▸ Assignment
Find "TEMA_30100: tRNA-Met [K14230]" and "TEMA_28130: tRNA-Tyr [K14236]" in the records below. Copy the lines holding them and every line between, exactly, and no others.

▸ Dataset content
################
Pathway: Aminoacyl-tRNA biosynthesis - Terrisporobacter mayombei
KEGG pathway tmy00970
Organism: Terrisporobacter mayombei (Prokaryotes > Bacteria > Clostridia > Terrisporobacter)
Class: Genetic Information Processing > Translation

Reactions
  L-Asparaginyl-tRNA(Asn) => L-Aspartyl-tRNA(Asn). L-Asparaginyl-tRNA(Asn) + L-Glutamate + Orthophosphate + ADP <=> L-Aspartyl-tRNA(Asn) + L-Glutamine + ATP + H2O (R04212, EC 6.3.5.6). Catalysed by aspartyl-tRNA(Asn)/glutamyl-tRNA(Gln) amidotransferase subunit A: gatA (TEMA_16050); aspartyl-tRNA(Asn)/glutamyl-tRNA(Gln) amidotransferase subunit B: gatB_1 (TEMA_16040); aspartyl-tRNA(Asn)/glutamyl-tRNA(Gln) amidotransferase subunit C: gatC (TEMA_16060).
  L-Glutamate => L-Glutamyl-tRNA(Gln). ATP + L-Glutamate + tRNA(Gln) <=> AMP + Diphosphate + L-Glutamyl-tRNA(Gln) (R03651, EC 6.1.1.24). Catalysed by nondiscriminating glutamyl-tRNA synthetase: gltX (TEMA_30320).
  Glutaminyl-tRNA => L-Glutamyl-tRNA(Gln). Glutaminyl-tRNA + L-Glutamate + Orthophosphate + ADP <=> L-Glutamyl-tRNA(Gln) + L-Glutamine + ATP + H2O (R03905, EC 6.3.5.7). Catalysed by aspartyl-tRNA(Asn)/glutamyl-tRNA(Gln) amidotransferase subunit A: gatA; aspartyl-tRNA(Asn)/glutamyl-tRNA(Gln) amidotransferase subunit B: gatB_1; aspartyl-tRNA(Asn)/glutamyl-tRNA(Gln) amidotransferase subunit C: gatC.
  L-Glutamate => L-Glutamyl-tRNA(Glu). tRNA(Glu) + L-Glutamate + ATP <=> L-Glutamyl-tRNA(Glu) + Diphosphate + AMP (R05578, EC 6.1.1.24). Catalysed by nondiscriminating glutamyl-tRNA synthetase: gltX.

Other genes on the map
  TEMA_24180: tRNA-Ala [K14218]
  TEMA_27990: tRNA-Ala [K14218]
  TEMA_28210: tRNA-Ala [K14218]
  TEMA_28280: tRNA-Ala [K14218]
  TEMA_29470: tRNA-Ala [K14218]
  TEMA_39020: tRNA-Ala [K14218]
  TEMA_27890: tRNA-Pyl [K14219]
  TEMA_28110: tRNA-Pyl [K14219]
  TEMA_29840: tRNA-Pyl [K14219]
  TEMA_30060: tRNA-Pyl [K14219]
  TEMA_30160: tRNA-Arg [K14219]
  TEMA_27960: tRNA-Asn [K14220]
  TEMA_28180: tRNA-Asn [K14220]
  TEMA_29730: tRNA-Asn [K14220]
  TEMA_29950: tRNA-Asn [K14220]
  TEMA_26850: tRNA-Asp [K14221]
  TEMA_28150: tRNA-Asp [K14221]
  TEMA_29790: tRNA-Asp [K14221]
  TEMA_30010: tRNA-Asp [K14221]
  TEMA_29940: tRNA-Cys [K14222]
  TEMA_30150: tRNA-Cys [K14222]
  TEMA_28100: tRNA-Gln [K14223]
  TEMA_29850: tRNA-Gln [K14223]
  TEMA_30070: tRNA-Gln [K14223]
  TEMA_26880: tRNA-Glu [K14224]
  TEMA_27930: tRNA-Glu [K14224]
  TEMA_28170: tRNA-Glu [K14224]
  TEMA_29760: tRNA-Glu [K14224]
  TEMA_29980: tRNA-Glu [K14224]
  TEMA_26870: tRNA-Gly [K14225]
  TEMA_27900: tRNA-Gly [K14225]
  TEMA_27920: tRNA-Gly [K14225]
  TEMA_28120: tRNA-Gly [K14225]
  TEMA_29770: tRNA-Gly [K14225]
  TEMA_29830: tRNA-Gly [K14225]
  TEMA_29990: tRNA-Gly [K14225]
  TEMA_30050: tRNA-Gly [K14225]
  TEMA_29920: tRNA-His [K14226]
  TEMA_30130: tRNA-His [K14226]
  TEMA_28020: tRNA-Ile [K14227]
  TEMA_27950: tRNA-Leu [K14228]
  TEMA_29440: tRNA-Leu [K14228]
  TEMA_29740: tRNA-Leu [K14228]
  TEMA_29820: tRNA-Leu [K14228]
  TEMA_29960: tRNA-Leu [K14228]
  TEMA_30040: tRNA-Leu [K14228]
  TEMA_00700: tRNA-Lys [K14229]
  TEMA_26840: tRNA-Lys [K14229]
  TEMA_28090: tRNA-Lys [K14229]
  TEMA_29860: tRNA-Lys [K14229]
  TEMA_29930: tRNA-Lys [K14229]
  TEMA_30140: tRNA-Lys [K14229]
  TEMA_04090: tRNA-Met [K14230]
  TEMA_15390: tRNA-Met [K14230]
  TEMA_27940: tRNA-Met [K14230]
  TEMA_28050: tRNA-Met [K14230]
  TEMA_29450: tRNA-Met [K14230]
  TEMA_29750: tRNA-Met [K14230]
  TEMA_29890: tRNA-Met [K14230]
  TEMA_29900: tRNA-Met [K14230]
  TEMA_29970: tRNA-Met [K14230]
  TEMA_30100: tRNA-Met [K14230]
  TEMA_30110: tRNA-Met [K14230]
  TEMA_28010: tRNA-Phe [K14231]
  TEMA_29880: tRNA-Phe [K14231]
  TEMA_30090: tRNA-Phe [K14231]
  TEMA_28030: tRNA-Pro [K14232]
  TEMA_28060: tRNA-Pro [K14232]
  TEMA_29910: tRNA-Pro [K14232]
  TEMA_30120: tRNA-Pro [K14232]
  TEMA_25960: tRNA-Ser [K14233]
  TEMA_28070: tRNA-Ser [K14233]
  TEMA_28080: tRNA-Ser [K14233]
  TEMA_29870: tRNA-Ser [K14233]
  TEMA_30080: tRNA-Ser [K14233]
  TEMA_26890: tRNA-Thr [K14234]
  TEMA_28140: tRNA-Thr [K14234]
  TEMA_29800: tRNA-Thr [K14234]
  TEMA_30020: tRNA-Thr [K14234]
  TEMA_39040: tRNA-Thr [K14234]
  TEMA_28040: tRNA-Trp [K14235]
  TEMA_28130: tRNA-Tyr [K14236]
  TEMA_29810: tRNA-Tyr [K14236]
  TEMA_30030: tRNA-Tyr [K14236]
  TEMA_26860: tRNA-Val [K14237]
  TEMA_27910: tRNA-Val [K14237]
  TEMA_28160: tRNA-Val [K14237]
  TEMA_29780: tRNA-Val [K14237]
  TEMA_30000: tRNA-Val [K14237]
  TEMA_30170: tRNA-Val [K14237]
  TEMA_41560: tRNA-Sec [K14238]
################
▸ Task solution
  TEMA_30100: tRNA-Met [K14230]
  TEMA_30110: tRNA-Met [K14230]
  TEMA_28010: tRNA-Phe [K14231]
  TEMA_29880: tRNA-Phe [K14231]
  TEMA_30090: tRNA-Phe [K14231]
  TEMA_28030: tRNA-Pro [K14232]
  TEMA_28060: tRNA-Pro [K14232]
  TEMA_29910: tRNA-Pro [K14232]
  TEMA_30120: tRNA-Pro [K14232]
  TEMA_25960: tRNA-Ser [K14233]
  TEMA_28070: tRNA-Ser [K14233]
  TEMA_28080: tRNA-Ser [K14233]
  TEMA_29870: tRNA-Ser [K14233]
  TEMA_30080: tRNA-Ser [K14233]
  TEMA_26890: tRNA-Thr [K14234]
  TEMA_28140: tRNA-Thr [K14234]
  TEMA_29800: tRNA-Thr [K14234]
  TEMA_30020: tRNA-Thr [K14234]
  TEMA_39040: tRNA-Thr [K14234]
  TEMA_28040: tRNA-Trp [K14235]
  TEMA_28130: tRNA-Tyr [K14236]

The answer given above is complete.